#### The input:
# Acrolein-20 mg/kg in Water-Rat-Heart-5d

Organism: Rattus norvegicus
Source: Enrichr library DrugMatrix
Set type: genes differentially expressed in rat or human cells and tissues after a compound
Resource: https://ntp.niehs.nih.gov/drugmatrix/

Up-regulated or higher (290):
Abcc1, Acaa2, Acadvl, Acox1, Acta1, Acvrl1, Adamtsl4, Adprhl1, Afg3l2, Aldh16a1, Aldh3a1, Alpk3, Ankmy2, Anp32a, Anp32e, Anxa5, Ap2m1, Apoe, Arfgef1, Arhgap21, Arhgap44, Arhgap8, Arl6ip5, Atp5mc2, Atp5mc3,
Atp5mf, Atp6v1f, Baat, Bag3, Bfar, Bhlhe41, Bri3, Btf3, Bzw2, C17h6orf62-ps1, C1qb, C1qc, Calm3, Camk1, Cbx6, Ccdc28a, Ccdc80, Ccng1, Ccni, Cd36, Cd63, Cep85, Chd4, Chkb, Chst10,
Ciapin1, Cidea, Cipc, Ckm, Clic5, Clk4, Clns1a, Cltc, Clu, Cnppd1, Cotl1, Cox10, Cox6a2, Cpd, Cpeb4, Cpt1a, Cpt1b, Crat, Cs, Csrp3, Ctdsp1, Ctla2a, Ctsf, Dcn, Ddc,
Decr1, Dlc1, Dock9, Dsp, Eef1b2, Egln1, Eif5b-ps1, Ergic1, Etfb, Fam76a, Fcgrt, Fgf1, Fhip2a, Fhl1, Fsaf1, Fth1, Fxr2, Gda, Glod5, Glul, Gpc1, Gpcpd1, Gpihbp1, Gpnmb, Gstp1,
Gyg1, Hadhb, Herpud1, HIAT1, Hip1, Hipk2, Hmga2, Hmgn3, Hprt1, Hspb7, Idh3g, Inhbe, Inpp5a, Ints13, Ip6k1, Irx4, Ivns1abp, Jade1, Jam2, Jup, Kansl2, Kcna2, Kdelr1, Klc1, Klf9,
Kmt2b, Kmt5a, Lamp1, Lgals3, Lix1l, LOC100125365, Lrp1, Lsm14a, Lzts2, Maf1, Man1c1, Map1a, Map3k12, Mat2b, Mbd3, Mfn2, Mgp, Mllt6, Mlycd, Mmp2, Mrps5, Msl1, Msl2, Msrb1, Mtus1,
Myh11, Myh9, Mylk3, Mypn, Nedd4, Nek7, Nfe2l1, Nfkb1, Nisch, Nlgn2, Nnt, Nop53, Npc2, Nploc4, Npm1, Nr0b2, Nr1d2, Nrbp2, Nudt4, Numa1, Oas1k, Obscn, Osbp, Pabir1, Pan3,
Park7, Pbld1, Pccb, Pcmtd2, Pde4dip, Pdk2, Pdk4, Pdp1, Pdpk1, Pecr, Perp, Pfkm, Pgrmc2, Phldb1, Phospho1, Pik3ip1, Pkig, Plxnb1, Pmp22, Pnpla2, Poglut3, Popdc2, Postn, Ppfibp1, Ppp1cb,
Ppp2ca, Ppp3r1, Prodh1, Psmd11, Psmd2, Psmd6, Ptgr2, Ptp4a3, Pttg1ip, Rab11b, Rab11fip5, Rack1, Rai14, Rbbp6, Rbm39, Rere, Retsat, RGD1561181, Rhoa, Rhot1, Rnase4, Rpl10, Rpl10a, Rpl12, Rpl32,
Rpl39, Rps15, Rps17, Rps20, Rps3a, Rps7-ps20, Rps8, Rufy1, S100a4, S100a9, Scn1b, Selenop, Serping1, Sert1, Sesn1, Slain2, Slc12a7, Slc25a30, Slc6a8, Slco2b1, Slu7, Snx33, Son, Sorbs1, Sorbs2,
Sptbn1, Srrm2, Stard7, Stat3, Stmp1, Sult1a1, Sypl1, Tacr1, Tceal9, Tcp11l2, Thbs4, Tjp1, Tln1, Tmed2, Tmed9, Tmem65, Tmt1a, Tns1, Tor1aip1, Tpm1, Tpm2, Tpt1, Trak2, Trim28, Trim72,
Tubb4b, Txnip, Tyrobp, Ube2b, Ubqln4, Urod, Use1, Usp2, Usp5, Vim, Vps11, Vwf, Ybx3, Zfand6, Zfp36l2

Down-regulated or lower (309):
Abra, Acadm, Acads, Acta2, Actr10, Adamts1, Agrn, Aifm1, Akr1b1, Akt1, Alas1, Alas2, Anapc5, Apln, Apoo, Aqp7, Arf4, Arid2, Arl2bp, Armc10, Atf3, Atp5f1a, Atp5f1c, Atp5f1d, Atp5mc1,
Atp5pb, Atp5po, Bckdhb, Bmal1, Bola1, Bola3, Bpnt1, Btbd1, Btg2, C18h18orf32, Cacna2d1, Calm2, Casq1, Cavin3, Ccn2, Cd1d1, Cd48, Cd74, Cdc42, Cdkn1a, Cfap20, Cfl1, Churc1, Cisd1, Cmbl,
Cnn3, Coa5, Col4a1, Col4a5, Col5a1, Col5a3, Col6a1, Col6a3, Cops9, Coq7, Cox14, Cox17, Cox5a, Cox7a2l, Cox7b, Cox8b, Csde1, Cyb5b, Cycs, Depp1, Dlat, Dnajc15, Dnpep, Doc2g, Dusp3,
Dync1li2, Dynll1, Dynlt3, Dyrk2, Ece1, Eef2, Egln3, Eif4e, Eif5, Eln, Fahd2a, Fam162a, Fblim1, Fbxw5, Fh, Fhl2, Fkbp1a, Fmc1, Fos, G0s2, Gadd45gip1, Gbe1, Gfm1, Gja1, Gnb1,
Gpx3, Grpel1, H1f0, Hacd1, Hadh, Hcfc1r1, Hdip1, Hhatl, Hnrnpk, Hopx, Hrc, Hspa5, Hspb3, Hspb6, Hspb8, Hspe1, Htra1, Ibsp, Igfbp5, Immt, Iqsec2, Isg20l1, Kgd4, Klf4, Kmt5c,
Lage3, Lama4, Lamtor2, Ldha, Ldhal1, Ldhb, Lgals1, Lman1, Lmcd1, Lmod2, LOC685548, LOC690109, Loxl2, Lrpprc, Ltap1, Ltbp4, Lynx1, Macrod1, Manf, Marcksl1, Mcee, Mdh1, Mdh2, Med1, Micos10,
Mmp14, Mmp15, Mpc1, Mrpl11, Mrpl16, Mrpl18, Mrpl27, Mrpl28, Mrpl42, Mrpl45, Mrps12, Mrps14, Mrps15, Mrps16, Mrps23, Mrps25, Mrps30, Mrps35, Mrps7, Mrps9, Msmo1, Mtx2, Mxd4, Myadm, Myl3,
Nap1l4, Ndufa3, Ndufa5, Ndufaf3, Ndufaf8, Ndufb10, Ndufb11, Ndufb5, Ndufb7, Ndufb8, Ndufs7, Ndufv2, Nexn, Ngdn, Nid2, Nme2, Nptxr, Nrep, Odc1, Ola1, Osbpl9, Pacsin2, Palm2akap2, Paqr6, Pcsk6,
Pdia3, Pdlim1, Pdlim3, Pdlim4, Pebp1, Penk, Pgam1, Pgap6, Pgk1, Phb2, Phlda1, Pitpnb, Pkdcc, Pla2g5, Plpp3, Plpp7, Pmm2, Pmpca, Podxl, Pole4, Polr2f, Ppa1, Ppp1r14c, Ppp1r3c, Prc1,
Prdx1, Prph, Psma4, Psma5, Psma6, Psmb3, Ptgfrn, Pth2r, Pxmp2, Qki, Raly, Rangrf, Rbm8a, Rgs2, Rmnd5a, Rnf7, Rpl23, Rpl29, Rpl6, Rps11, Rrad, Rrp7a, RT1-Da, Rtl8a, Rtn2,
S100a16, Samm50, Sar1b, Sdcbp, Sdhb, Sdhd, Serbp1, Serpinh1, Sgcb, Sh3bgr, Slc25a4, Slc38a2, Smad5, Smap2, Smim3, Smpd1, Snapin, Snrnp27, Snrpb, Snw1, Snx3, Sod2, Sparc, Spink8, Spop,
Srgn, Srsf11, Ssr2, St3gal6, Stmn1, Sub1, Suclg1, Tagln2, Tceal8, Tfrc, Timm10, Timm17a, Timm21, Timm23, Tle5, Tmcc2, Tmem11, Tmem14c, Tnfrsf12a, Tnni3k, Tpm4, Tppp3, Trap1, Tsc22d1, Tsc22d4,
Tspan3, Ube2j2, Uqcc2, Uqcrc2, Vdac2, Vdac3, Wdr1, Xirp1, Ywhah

#### Required action:
Go through the listing above and copy each line in which the string "regulated" is found.

#### Written answer:
Up-regulated or higher (290):
Down-regulated or lower (309):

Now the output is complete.